So, it's the 4e designers fault that no previous design team at TSR/WotC could make gnomes popular enough for more than a few players to like them. Right.
That is not what I'm saying. Each design team had opportunities, and must take their blame in turn.
1Ed Gnomes were essentially short Dwarves. They did some things better but most things worse. Main advantages- they spoke to burrowing critters at will and were able to cast MU [Illusionist] spells. (1Ed PHB p15-17)
2Ed Gnomes were much the same. (2Ed PHB p20-22) Some racial variants could do things like ID potions by scent or had skills in making gizmos.

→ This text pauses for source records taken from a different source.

MapMan bin: Protein homeostasis > ubiquitin-proteasome system > membrane-associated protein degradation > inner nuclear membrane-associated protein degradation (INMAD)
Species: Gossypium hirsutum
Database: MapMan bin assignment (PLAZA 5.0)
Identifier: 19.2.4.5
Parent terms: is a Protein homeostasis > ubiquitin-proteasome system > membrane-associated protein degradation
Child terms with annotated genes: Protein homeostasis > ubiquitin-proteasome system > membrane-associated protein degradation > inner nuclear membrane-associated protein degradation (INMAD) > substrate-to-CDC48 bridging factor (PUX3/4/5) (7)

Protein homeostasis > ubiquitin-proteasome system > membrane-associated protein degradation > inner nuclear membrane-associated protein degradation (INMAD) > substrate-to-CDC48 bridging factor (PUX3/4/5) (7):
Gohir.A05G173200 Gohir.A06G206100 Gohir.A07G083500 Gohir.D05G176200 Gohir.D06G215400 Gohir.D07G089600 Gohir.D10G210850
DNA strand Elongation

Organism: Papaver somniferum
Source: Plant Reactome R-PSO-9675823; GO: DNA strand elongation involved in DNA replication (GO:0006271)

Inferred computationally, by protein orthology, from the curated rice pathway; names of forms and residue numbers follow that pathway's proteins.

Parent pathway: Synthesis of DNA
Child pathways:
- Lagging strand synthesis
- Leading strand synthesis

Members (sub-pathways included) (19): LOC113271660, LOC113274864, LOC113283307, LOC113286288, LOC113297541, LOC113297979, LOC113302626, LOC113307597, LOC113308552, LOC113309711, LOC113313188, LOC113320376, LOC113320401, LOC113320507, LOC113321116, LOC113322132, LOC113332605, LOC113356239, LOC113356413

3Ed Gnomes continued the trend of being lesser Dwarves with a knack for Illusion, and had their communicative abilities reduced from at will to 1/day. They also lost the saving throw bonuses they shared with Dwarves
3.5Ed Gnomes had their favored class changed to Bard, considered by some to be among the weakest of the 3.X classes (esp. in comparison to the 1Ed bard who was something to be feared).
Each of those is a design choice that could have been done differently.
I knew a lot of 1Ed gnome players, not a lot of 1/2 Orcs. In 2Ed, 1/2 Orcs got a little popularity boost. In 3Ed, there was a modest decline in both, which for Gnomes accellerated with the 3.5 revision making Bard the Gnomes' favored class (this is all personal experience, not evidence).
Gnomes have always suffered in comparison to other races for the reasons stated above, not the least of which is that certain things attributable to gnomes of legend were allocated to other races. This is especially true of attributes from legends in which gnome was but a synonym for dwarf, elf, goblin, or other mythological creature. Sometimes all of those names were interchangable. You may respond that obviously gnomes had no real identity then. That's not so- that just means that none of those races had a discernable identity until the game designers allocated some abilities to Elves, some to Dwarves, some to Goblins, etc., leaving gnomes with little to call their own...and that little bit got whittled away in successive revisions. (In a sense, its analogous to the Corellan/Grummsh myth...)
Bottom line - the designers of each edition had a chance to design cool gnomes and routinely failed. The 4Ed designers had their chance and instead chucked them in favor of new races.